At Andreozzi + Foote, we have represented countless survivors whose abuse could have been prevented if school officials had recognized the red flags. This law is an important model for the rest of the country and one that parents should be aware of right now.
What the Safe Learning Environments Act Does
SB 848 requires California public and charter schools to update their Comprehensive School Safety Plans to ensure sexual misconduct is dealt with promptly. The law will:
- Educate students about grooming behaviors including boundary-crossing, inappropriate gifts, and attempts to isolate students.
- Train staff annually on spotting and reporting warning signs of grooming.
- Create clear protocols for reporting suspected abuse or misconduct, including protections for whistleblowers.

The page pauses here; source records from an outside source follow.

Organism: Haemophilus influenzae Rd KW20
Source: RegPrecise 3
Regulator type: Transcription factor
Regulation mode: repressor (activator)
Size: 20 genes in 12 operons
Method: comparative genomics reconstruction; positions are relative to the first gene's start codon

Regulated operons:
Operon hpt
  Sites: GAAATTGAGAATAATTCTT at -200 (score 4.4); GAGAATAATTCTTATTGAC at -194 (score 4.3)
  hpt (HI1153): Hypoxanthine-guanine phosphoribosyltransferase (EC 2.4.2.8)
Operon hbp
  Sites: AAAAATGATTTTCTTTTAT at -134 (score 4.2); ATGTATAATAATTATTATC at -39 (score 4.6); TATAATAATTATTATCATT at -36 (score 4.4); AATAATTATTATCATTAAA at -33 (score 5)
  hbp (HI0712): Hemoglobin-binding protein, TonB-dependent receptor
Operon iga
  Sites: AATATCAAAAATTATTATC at -204 (score 4.5); AAAAATTATTATCATTACC at -198 (score 5)
  iga (HI0990): Immunoglobulin A1 protease autotransporter (EC 3.4.21.72)
Operon hbp
  Sites: AATCATCATAATGATTACT at -232 (score 4.2); ATATATGACAATTATTATC at -67 (score 4.3); GACAATTATTATCATTAAG at -61 (score 4.6)
  hbp (HI0635): Hemoglobin-binding protein, TonB-dependent receptor
Operon exbB-exbD-tonB
  Sites: ATGATTGAAATTCATTCTC at -62 (score 4.1); GAAATTCATTCTCAATTAT at -56 (score 4.2)
  exbB (HI0253): Ferric siderophore transport system, biopolymer transport protein ExbB
  exbD (HI0252): TonB system transport protein ExbD type-2/biopolymer transport protein
  tonB (HI0251): Ferric siderophore transport system, periplasmic binding protein TonB
Operon sitA-sitB-sitC-sitD
  Sites: TATTTTGATAATCATTCCC at -127 (score 4.5); GATAATCATTCCCATTCCA at -121 (score 4.2)
  sitA (HI0362): Manganese ABC transporter, periplasmic-binding protein SitA
  sitB (HI0361): Manganese ABC transporter, ATP-binding protein SitB
  sitC (HI0360): Manganese ABC transporter, inner membrane permease protein SitC
  sitD (HI0359): Manganese ABC transporter, inner membrane permease protein SitD
Operon nrfA-nrfB-nrfC-nrfD
  Sites: GATAATAATACTCAAAATT at -160 (score 4.6); GATATTAATAATAATTCTC at 26 (score 5.1)
  nrfA (HI1069): Cytochrome c552 precursor (EC 1.7.2.2)
  nrfB (HI1068): Cytochrome c-type protein NrfB precursor
  nrfC (HI1067): NrfC protein
  nrfD (HI1066): NrfD protein
Operon hemR
  Site: ATAAATAATTATCATTAAG at -33 (score 4.6)
  hemR (HI0113): TonB-dependent hemin receptor, outer membrane protein
Operon hugZ
  Site: AATAATAAAAATTAATTGT at -36 (score 4.2)
  hugZ (HI0854): Putative heme iron utilization protein
Operon cjrC
  Site: GATAATCATAATATTTCTC at -39 (score 4.7)
  cjrC (HI1217): TonB-dependent receptor
Operon tyrS
  Sites: AGGAATTATTTTCATTTAA at -190 (score 4.1); GCTATTGATAACAATTATC at -160 (score 4.7)
  tyrS (HI1610): Tyrosyl-tRNA synthetase (EC 6.1.1.1)
Operon hgp2
  Sites: AATAATGAGAATAGTTTTT at -85 (score 4.4); GAGAATTATTATTATTTTT at 2 (score 4.9)
  hgp2 (HI0661): Probable hemoglobin and hemoglobin-haptoglobin-binding protein, TonB-dependent receptor

Regulon: Fur regulon
Biological process: Iron homeostasis
Effector: Iron ion, (Fe2+)
Regulator family: FUR
Regulator locus tag: HI0190
Regulog: Fur - Pasteurellales
Organism: Homo sapiens
Source: Surfaceome, subclasses

Members (5):
1. NECTIN1, NECTIN2, NECTIN3, NECTIN4, PVR

Category: IG;OtherPVR
GAB3: pathway-derived functional interactions
Reactome functional interaction network. Organism: Homo sapiens.

GAB3 acts on [catalysis] AKT1, AKT2, AKT3, PRKCE, PRKCG, PRKCI, PRKCQ, PRKD1, PRKD2, PRKD3.
GAB3 is functionally linked, without direction, to [same complex, shared input] CBL, CSF1, CSF1R, ERBB2, ERBB4, FYN, GAB2, GRAP2, GRB2, HCK, IL34, INPP5D, INPPL1, LYN, PIK3CA, PIK3CB, PIK3CD, PIK3R1, PLCG1, PLCG2, PTPN11, RASA1, RASAL2, SHC1, SHC3, SOS1, SOS2, SRC, STAT1, STAT3, STAT4, STAT5A, STAT5B, STAT6, THOC5, YES1.
DUBs in the RAS/RAF/MEK/ERK, p53 and TGFB pathways in urologic cancers
Roles of deubiquitinases in urologic cancers (Review). Liangpei Wu, et al. Oncol Lett. 2024 Dec;28(6). PMC11544529, F3

Role of DUBs in the RAS/RAF/MEK/ERK, p53 and TGF-β pathways in urologic cancers. RAS/RAF/MEK/ERK pathway: RAS proteins with GTPase activity are activated by upstream RTKS, and activated RAS activates RAF. Activated RAF further activates MEK, which in turn activates ERK, the sole downstream substrate. Finally, the activated ERK enters the nucleus and initiates a series of physiological and biochemical reactions. USP9X knockdown upregulates the ERK signaling pathway, thereby further promoting cancer cell invasion. These findings validate the effectiveness of USP9X as a tumor suppressor; however, the substrates of USP9X require further investigation. The overexpression of USP19 notably decreases ERK levels, whereas USP19 knockdown increases ERK phosphorylation, thereby promoting RCC cell proliferation. However, the underlying mechanisms remain unclear. Downregulation of USP39 markedly inhibits the phosphorylation of ERK at the Thr202/Tyr204 site, thereby preventing activation of the MAPK pathway. p53 pathway: When cells suffer DNA damage, p53 is activated, further preventing cell proliferation and initiating apoptosis. By deubiquitinating MDM2, USP2a critically controls the p53 pathway, thereby elevating the intracellular levels of MDM2 and subsequently downregulating p53. Similarly, USP7 enhances the stability and activation of p53 through the deubiquitination of MDM2. Mechanistically, USP28 deubiquitinates and stabilizes p53 in BCa cells. However, due to the limited association studies on p53 and USP28, the underlying mechanisms remain to be further explored. TGF-β pathway: Upon conjugation with a TGF-β activator, activated TGF-β binds to TGF-βRII and TGF-βRI to phosphorylate transcription factors by forming a tetrameric complex. Smads 3 and 2, Smad complex DNA-binding cofactors, regulate gene expression by recruiting transcription factors. USP, ubiquitin-specific protease; RAF, rapidly accelerated fibrosarcoma; MEK, mitogen-activated protein kinase; ERK, extracellular signal-regulated kinase; MAPK, mitogen-activated protein kinases; Grb2, growth factor receptor-bound protein 2; GEF, guanosine exchange factor; GTP, guanosine triphosphate; GDP, guanosine diphosphate; MDM2, mouse double minute 2 homolog; TGF-β, transforming growth factor-β; SMAD, SMA and MAD-related protein; AR, androgen receptor

Candidate Homo sapiens genes, from OCR of the figure and alias matching: GRB2, USP7, MDM2, USP9X, USP19, USP39, USP28, SMAD2, SMAD3, SMAD4, AR, USP26
Pathway figure: This study
Paper: Tumour-derived exosomal lncRNA-SOX2OT promotes bone metastasis of non-small cell lung cancer by targeting the miRNA-194-5p/RAC1 signalling axis in osteoclasts. Jianjiao Ni, et al. Cell Death Dis. 2021 Jul;12(7):662. PMC8253828, F7
Text mining of the figure suggests these Homo sapiens genes: SOX2-OT, PTHLH, TGFB1, TGFB2, TGFB3, BTF3P11, TNFRSF11B, TNFSF11, RAC1, RNASE1

Caption: A schematic model showing that tumour-derived exosomal lncRNA-SOX2OT promotes the bone metastasis of the lung cancer by targeting the RAC1 signalling pathway through miRNA-194-5p in osteoclasts.
Reaction: H+ + Li+ <-> H+ + Li+ (SABIO-RK)

Escherichia coli: enzyme, nhaA (P13738). Source: Functional expression in Escherichia coli of low-affinity and high-affinity Na(+)(Li(+))/H(+) antiporters of Synechocystis (PMID 11157951).
  Li+ + H+ => H+ + Li+; recombinant; concentration(unknown compound) 0.01 mg/ml, Km(Li+) 0.0003 M, concentration(Li+) 0 to 0.005 M, Vmax 0.7 katal/(s g
Halobacillus andaensis: enzyme, A0A1W5X0D5. Source: A UPF0118 family protein with uncharacterized function from the moderate halophile Halobacillus andaensis represents a novel class of Na+(Li+)/H+ antiporter (PMID 28374790).
  H+ + Li+ => Li+ + H+; rate law Michaelis-Menten; recombinant; Km(Li+) 0.0015 ± 0.0002 M, concentration(Li+) 0 to 0.015 M, concentration(unknown compound) 0.04 mg/ml
Synechocystis sp.: enzyme, nhaS1 (P73863). Source: Functional expression in Escherichia coli of low-affinity and high-affinity Na(+)(Li(+))/H(+) antiporters of Synechocystis (PMID 11157951).
  H+ + Li+ => H+ + Li+; recombinant; concentration(unknown compound) 0.01 mg/ml, Vmax 0.6667 katal/(s g, Km(Li+) 0.0025 M, concentration(Li+) 0 to 0.005 M
Synechocystis sp.: enzyme, nhaS3 (Q55190). Source: Functional expression in Escherichia coli of low-affinity and high-affinity Na(+)(Li(+))/H(+) antiporters of Synechocystis (PMID 11157951).
  H+ + Li+ => Li+ + H+; recombinant; Km(Li+) 1e-05 M, Vmax 0.08334 katal/(s g, concentration(Li+) 0 to 0.005 M, concentration(unknown compound) 0.01 mg/ml
1-(9Z-octadecenoyl)-2-(3E-hexadecenoyl)-sn-glycero-3-phospho-(1'-sn-glycerol) (cpd24369) in ModelSEED biochemistry

formula C40H74O10P, charge -1, mass 746.0; SMILES CCCCCCCC/C=C\CCCCCCCC(=O)OC[C@H](COP(=O)([O-])OC[C@@H](O)CO)OC(=O)C/C=C/CCCCCCCCCCCC; InChIKey RKUHYANOZYJDLK-VZRSDKANSA-M

Synonyms: 1-18:1-2-trans-16:1-phosphatidylglycerol; 1-oleoyl-2-(3E)-hexadecenoyl-phosphatidylglycerol; 18:1-t16:1-PG

MetaCyc CPD-2184

Formed in:
- H2O [inside] + ATP [inside] + 1-(9Z-octadecenoyl)-2-(3E-hexadecenoyl)-sn-glycero-3-phospho-(1'-sn-glycerol) [inside] => ADP [inside] + Phosphate [inside] + H+ [inside] + 1-(9Z-octadecenoyl)-2-(3E-hexadecenoyl)-sn-glycero-3-phospho-(1'-sn-glycerol) [outside] (rxn18210, EC 3.6.3.1)
- 1-18:1-2-16:0-phosphatidylglycerol <=> 2 H+ + 1-(9Z-octadecenoyl)-2-(3E-hexadecenoyl)-sn-glycero-3-phospho-(1'-sn-glycerol) (rxn23722, EC 1.14.99.-)
- O2 + 2 H+ + 1-18:1-2-16:0-phosphatidylglycerol + 2 Reduced-ferredoxins <=> 2 H2O + 1-(9Z-octadecenoyl)-2-(3E-hexadecenoyl)-sn-glycero-3-phospho-(1'-sn-glycerol) + 2 Oxidized-ferredoxins (rxn42464, EC 1.14.19.43)
Consumed in:
- 1-(9Z-octadecenoyl)-2-(3E-hexadecenoyl)-sn-glycero-3-phospho-(1'-sn-glycerol) <=> 2 H+ + 1-(9Z,12Z-octadecadienoyl)-2-(3E-hexadecenoyl)-sn-glycero-3-phospho-(1'-sn-glycerol) (rxn23724, EC 1.14.99.-)
- O2 + 2 H+ + 1-(9Z-octadecenoyl)-2-(3E-hexadecenoyl)-sn-glycero-3-phospho-(1'-sn-glycerol) + 2 Reduced-ferredoxins <=> 2 H2O + 1-(9Z,12Z-octadecadienoyl)-2-(3E-hexadecenoyl)-sn-glycero-3-phospho-(1'-sn-glycerol) + 2 Oxidized-ferredoxins (rxn44219)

- Document compliance and report to state officials.
For the first time, schools will be held accountable for proactive prevention not just responding after harm has occurred.
Understanding Grooming and Why It’s So Dangerous
Grooming is the process by which predators gain a child’s trust (and often the trust of adults around them) to normalize inappropriate behavior and make abuse easier to commit. It can look like:
- Special attention or favoritism
- Secret texting or social media contact
- Offering gifts or money
- Gradually escalating physical contact
Child USA reports that 90% of children who are sexually abused know their abuser, often in a position of trust. Educating children to spot and report these behaviors before abuse happens is one of the strongest tools we have for prevention.
Why This Matters for Parents, Students, and Schools
Parents now have a legal framework to ask: What is my school doing to protect my child? Students will be taught not just “stranger danger,” but the real-world reality that danger often comes from someone they know. And schools that fail to comply with the law may face serious liability. Additionally, anytime mandatory reporting polices are strengthened it lessons the pockets of silence that sexual misconduct historically falls into.
Civil Justice When Schools Fail
Even with better laws, some schools will still fail to act and when that happens, survivors deserve justice. Our firm has taken on school districts across the country for failing to protect children from abusive teachers and staff. These civil lawsuits not only provide survivors with resources for healing but also force schools to change policies and prevent future harm.
Take Action
- Parents: Ask your school how they are implementing SB 848. Request a copy of their grooming prevention curriculum.
- Survivors: If your school failed to act when you or your child reported abuse, you may still have legal options — even if the abuse happened years ago.
- Educators: Get trained, know the red flags, and speak up when you see them.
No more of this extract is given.